Adamsberg no pudo apurar su cuarta copa y se encontró titubeando ante la mobylette. Incapaz de abrir el antirrobo, empujó de golpe la puerta del edificio y subió los siete pisos agarrándose al pasamanos. Sólo para charlar un momento con el nuevo padre, sólo para decirle la hora y darse el piro. Y chorizarle los dos chuchos. A los que también añadiría los dobermans del juez, pues colmarían a las mil maravillas las aberturas de la catedral. Pero Caraco no, de ningún modo, era un baboso simpático y estaba de su lado, al igual que el escarabajo portátil. Un plan perfecto, se dijo apoyándose en la puerta de Camille. Un flujo de pensamiento detuvo su dedo cuando se disponía a apretar el timbre. Una alerta de su memoria. Cuidado. Estaba borracho como una cuba cuando había matado a Noëlla. Cuidado, no entres. No sabes ya quién eres, no sabes ya qué vales. Sí, pero necesitaba aquellos labradores, carajo.

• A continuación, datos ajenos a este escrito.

Organism: Caenorhabditis elegans
Source: miRTarBase
Content: experimentally tested microRNA to target interactions; genes are those of the organism named

Repressed targets with strong evidence (2):
- sqv-7 (UDP-sugar transporter sqv-7): GFP reporter assay; PMID 24052309
- sqv-5 (Chondroitin sulfate synthase sqv-5;Hexosyltransferase): GFP reporter assay (site AUCUUUGAUUGUUUCUAGCUUUAC, UUGAUUGUUCUUCGCUUUAA); PMID 24052309

microRNA: cel-miR-79-3p
Curated chemical-gene interactions, Comparative Toxicogenomics Database (part 2 of 2)
Organism: Rattus norvegicus

- [efavirenz co-treated with Lamivudine co-treated with Tenofovir] promotes the reaction [[isoniazid, pyrazinamide, rifampin drug combination co-treated with the compound] results in increased lipid oxidation], in Testis (PMID 34118364)
- [efavirenz co-treated with Lamivudine co-treated with Tenofovir] promotes the reaction [[[isoniazid, pyrazinamide, rifampin drug combination co-treated with the compound] results in increased lipid oxidation] which results in increased abundance of Malondialdehyde], in Testis (PMID 34118364)
- erastin promotes the reaction [[[Isoniazid co-treated with Rifampin co-treated with Pyrazinamide co-treated with the compound] results in increased lipid oxidation] which results in increased abundance of Malondialdehyde], in Hepatocytes, Cell Line (PMID 36878459)
- [the compound affects lipid oxidation] which results in increased abundance of Thiobarbituric Acid Reactive Substances, in Testis (PMID 27334974)
- ferrostatin-1 inhibits the reaction [[[Isoniazid co-treated with Rifampin co-treated with Pyrazinamide co-treated with the compound] results in increased lipid oxidation] which results in increased abundance of Malondialdehyde], in Hepatocytes, Cell Line (PMID 36878459)
- HIF1A protein affects the reaction [[[Isoniazid co-treated with Rifampin co-treated with Pyrazinamide co-treated with the compound] results in increased lipid oxidation] which results in increased abundance of Malondialdehyde], in Hepatocytes, Cell Line (PMID 36878459)
- [Isoniazid co-treated with Rifampin co-treated with Pyrazinamide co-treated with the compound] results in increased lipid oxidation, in Liver (PMID 36878459)
- [Isoniazid co-treated with Rifampin co-treated with Pyrazinamide co-treated with the compound] results in increased lipid oxidation, in Hepatocytes, Cell Line (PMID 36878459)
- [[Isoniazid co-treated with Rifampin co-treated with Pyrazinamide co-treated with the compound] results in increased lipid oxidation] which results in increased abundance of Malondialdehyde, in Liver (PMID 36878459)
- [[Isoniazid co-treated with Rifampin co-treated with Pyrazinamide co-treated with the compound] results in increased lipid oxidation] which results in increased abundance of Malondialdehyde, in Hepatocytes, Cell Line (PMID 36878459)
- [isoniazid, pyrazinamide, rifampin drug combination co-treated with the compound] results in increased lipid oxidation, in Testis (PMID 34118364)
- [[isoniazid, pyrazinamide, rifampin drug combination co-treated with the compound] results in increased lipid oxidation] which results in increased abundance of Malondialdehyde, in Testis (PMID 34118364)
- [isoniazid, pyrazinamide, rifampin drug combination co-treated with the compound] results in decreased maintenance of cell number, in Leydig Cells (PMID 34118364)
- [Isoniazid co-treated with Rifampin co-treated with Pyrazinamide co-treated with the compound] results in increased necrotic cell death, in Liver (PMID 36878459)
- [efavirenz co-treated with Lamivudine co-treated with Tenofovir] promotes the reaction [[isoniazid, pyrazinamide, rifampin drug combination co-treated with the compound] results in increased negative regulation of alkaline phosphatase activity], in Testis (PMID 34118364)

Camille abrió, pasmada al descubrirle en su rellano.

– ¿Estás sola? -preguntó Adamsberg con voz pesada.

Camille inclinó la cabeza.

– ¿Sin perros?

Las palabras se deformaban en su boca. No entres, le susurraba el rugido del Outaouais. No entres.

– ¿Qué perros? -preguntó Camille-. Pero si estás como una cuba, Jean-Baptiste. ¿Llamas a medianoche y me hablas de perros?

– Te hablo de Mah-Jong. Déjame entrar.

Incapaz de reaccionar con bastante rapidez, Camille se apartó ante Adamsberg. Él se sentó en desequilibrio en la barra de la cocina, donde quedaban restos de la cena. Jugó con el vaso, con la botella, con el tenedor, tanteando sus agudas púas. Perpleja, Camille se había refugiado en el centro de la estancia, sentada con las piernas cruzadas en el taburete de su piano.